A Consequence of this
As there are issues here which could be passed onto places like Greece or Ireland where a return to previous currencies such as the drachma and punt is being debated more and more let me give some illustrations. Firstly for foreign purchases the official rate leaves them 36% poorer. However those who had invested abroad may well have been protected for example at the end of last week the official price of gold was 152,432 rubles per gram and it is now 239,102. In ordinary trading there have been heavy falls in the price of silver recently as it has reversed course from near to US $50 per ounce to US $35, but measured in Belarus rubles it has now hit a new high of 5516 per gram as the currency fall has outweighed the price drop!
So there is some food for thought for you. I shall be returning to the impact of currencies on commodity and oil prices going forwards as it seems possible that price falls could be accompanied by a rise in the US dollar. But for now here is a conundrum for those in Greece,Ireland and Portugal which is that the more the likelihood of a devaluation rises the more it is in their interest to move funds abroad which of course makes a devaluation more likely although they do have the advantage of being able to move funds in the same currency as they could move to overseas bank accounts in Euros.
The rise and rise of the Swiss Franc
Yesterday the Swiss France hit (yet another) new high against the Euro. This subject had gone quiet for a while but as ever it has returned to haunt not only Switzerland and her central bank but all those who borrowed in Swiss Francs in the “carry trade” period. I wrote on this subject back on the tenth of June last year and let us first look at the situation for Switzerland herself.
In the recent melee which has surrounded the Euro and its recent falls against other currencies there has been a nation indirectly affected quite badly and it is Switzerland. It is a side-effect of the euro zone crisis but is also becoming something of an economics test case. As money flees the euro zone and the Euro it looks for somewhere to go and Switzerland has a reputation not only for economic stability but stability all round and so money has gone into the Swiss Franc. The problem with this is that Switzerland is only a small country and there is a limit to this implied in her size.
Economics textbooks often have as an example a small open economy and this applies to Switzerland here. If we move on from last year to now we can see that the rise in the price of precious metals particularly gold is one of the reasons why the Swiss Franc has been driven higher. As we stand now it is a lot higher as again from the article.
However the flood of money that entered Switzerland in the earlier part of 2010 caused the exchange rate between the Euro and the Swiss Franc to drop from 1.51 in mid-December to 1.4325 at the end of April.
As you can see the Swiss Franc exchange rate is much stronger against the Euro now that it was then. The new high is at 1.2322 versus the Euro. This may be bad enough in its implications for the Swiss economy but there is something worse as the Swiss National Bank did this in response.
In April she intervened on a scale estimated at 1 billion Euros a day and in May she intervened on an enormous scale as her foreign exchange reserves rose from 151 billion Swiss Francs to 232 billion which is an increase of just over 50% in one month according to the provisional figures she has released.
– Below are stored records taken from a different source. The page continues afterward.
Caption: KEGG map of genes involved in the synthesis of isoprenoids identified in Paenibacillus pasadenensis strain R16. Colored elements highlight genes present in the genome of strain R16.
Paper: Hybrid genome assembly and annotation of Paenibacillus pasadenensis strain R16 reveals insights on endophytic life style and antifungal activity. Alessandro Passera, et al. PLoS One. 2018;13(1):e0189993. PMC5774705, F4
Pathway figure: Hybrid genome assembly and annotation of Paenibacillus pasadenensis strain R16 reveals insights on endophytic life style and antifungal activity
Relations of Homo sapiens DSG3 in Comparative Toxicogenomics Database, through Pathway Commons
Pathway Commons computed the links between genes from records about chemicals. Many just mean that two genes share a chemical or a treatment in the cited papers.

DSG3 has its expression controlled by TGFB1 [PMID 30165855].
DSG3 is affected by (-)-epigallocatechin 3-gallate [PMID 20706672]; 17beta-estradiol [PMID 30165855, 36828454]; 2,3,7,8-tetrachlorodibenzodioxine [PMID 23152189]; Osajin [PMID 20706672]; Rosavin [PMID 20706672]; benzo[a]pyrene [PMID 27901495, 31255691, 32717239]; bisphenol A [PMID 20678512, 25181051]; butan-1-ol [PMID 29432896]; calcitriol [PMID 26485663]; chlorogenic acid [PMID 20706672]; dibenzo[a,l]pyrene [PMID 31255691]; ethyl methanesulfonate [PMID 23649840]; ethylparaben [PMID 37690743]; formaldehyde [PMID 23649840]; genistein [PMID 20706672]; methotrexate [PMID 24449571]; methyl methanesulfonate [PMID 23649840]; nickel atom [PMID 24768652, 25583101]; puerarin [PMID 20706672]; sodium arsenite [PMID 28595984, 34032870, 36209798]; triclosan [PMID 30510588].
Text mining of the figure suggests these Homo sapiens genes: IL33, ST2, MYD88, TRAF6

Caption: The binding of IL-33 to its receptor induces the MyD88/IRAK1/IRAK4/TRAF6/NFκB- dependent signaling pathway and the TRAF6/MAPK/AP-1-dependent signaling pathway. This initiates the transcription of IL-33-responsive genes that are responsible for the development of the pathophysiological changes observed in allergic conjunctivitis. Created with biorender.com
Paper: Cytokines in Allergic Conjunctivitis: Unraveling Their Pathophysiological Roles. DeGaulle I. Chigbu, et al. Life (Basel). 2024 Mar;14(3). PMC10971254, F10
Pathway figure: Binding of IL-33 to its receptor induces the MyD88/IRAK1/IRAK4/TRAF6/NFKB- dependent signaling pathway and the TRAF6/MAPK/AP-1-dependent signaling pathway
Organism: Homo sapiens
Category: Drug Action

Compounds and other labels in the diagram
Atazanavir

Pathway: Atazanavir Drug Metabolism Action Pathway (PW145163)
3-oxoisoapionate-4-phosphate decarboxylase
KEGG ortholog K24268
Symbol: oiaX
EC: 4.1.1.121

Functional classification:
- KEGG Orthology (KO) > Not Included in Pathway or Brite > Unclassified: metabolism > Enzymes with EC numbers
- Enzymes > 4. Lyases > 4.1  Carbon-carbon lyases > 4.1.1  Carboxy-lyases > 4.1.1.121  3-oxoisoapionate-4-phosphate decarboxylase

Cross-references:
- COG: COG1850

References:
- Carter MS et al. Functional assignment of multiple catabolic pathways for D-apiose. Nat Chem Biol 14:696-705 (2018) doi:10.1038/s41589-018-0067-7
Pathway figure: Model for eEF1A-mediated protection of tRNAVal(AAC) from RTD degradation
Paper: Maf1-mediated repression of RNA polymerase III transcription inhibits tRNA degradation via RTD pathway. Tomasz W. Turowski, et al. RNA. 2012 Oct;18(10):1823-1832. PMC3446706, F6
Candidate Homo sapiens genes, from OCR of the figure and alias matching: MAF1

Caption: Model for eEF1A-mediated protection of tRNAVal(AAC) from RTD degradation. Mature, hypomodified tRNAVal(AAC) pool is aminoacylated by valyl-tRNA synthetase, bound by eEF1A, and delivered to ribosomes. A shift to restrictive conditions results in degradation of hypomodified tRNAVal(AAC) by RTD pathway. It is unknown whether hypomodified tRNA can be efficiently charged and if it could be degraded prior to aminoacylation. Nevertheless, elevated population of eEF1A molecules favors their binding to tRNAVal(AAC) and prevents tRNAVal(AAC) interacting with nucleases. Increased availability of tRNA-free eEF1A molecules may be achieved by increased expression of TEF1 gene or decreased global tRNA synthesis by Pol III inhibition.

So not only has the Swiss economy been punished – a report at that time suggested and exchange rate of 1.25 to the Euro would create deflation, so if this rate is sustained there are serious dangers- but her central bank has amassed very large losses in a failed attempt to halt the surge of the Swiss Franc. Whilst I had sympathy for its problems I did not have much respect for the SNB’s intelligence.
I have often thought that currency intervention against long or even medium term pressure on a currency is likely to be pointless and it is the Swiss National Bank’s misfortune to have pretty much established a test case proving my point.
The SNB has lost around 26 billion Swiss Francs or just over 20 billion Euros from this and not even the rally in gold prices which made it 6 billion Swiss Francs on its holdings was able to put much of a dent in this. I will leave you with the implication of this and possible deflation for Switzerland and move onto another consequence.
Eastern Europe borrowed heavily in the Swiss Franc
Again back on the tenth of June last year I observed this.
Moving outside of Switzerland a lot of property and construction borrowing in Eastern Europe was denominated in Swiss Francs. It is not a good situation for these borrowers to see the flip side of the Swiss Franc appreciation ie. their debt has risen in their own currency. Quite what the regulators were doing in these countries to allow mortgages etc. to be denominated in this way escapes me… However it is not a surprise to me that we have seen signs of economic distress recently in Bulgaria and Hungary for this reason.
Just to give you a flavour of some of the numbers involved here and concentrating on Hungary where this was and is a particularly big factor some 1.7 million mortgages were taken out in Swiss Francs and the total sum borrowed is estimated at around half of her Gross Domestic Product or GDP. This issue is such a big one for the Hungarian economy that since 2010 there has been a moratorium on repossession and evictions as the Hungarian government decided that its economy could not take the scale of what might happen if it did not do this. This has led to the inevitable moral hazard result that many who can pay have chosen not to so the underlying effect is to stop the housing market operating in any sort of an efficient manner. It looks as though for its next move the Hungarian government will cover exchange rate losses until 2015 when it will hand them back to the homeowners in an almost textbook definition of “kicking the can down the road”.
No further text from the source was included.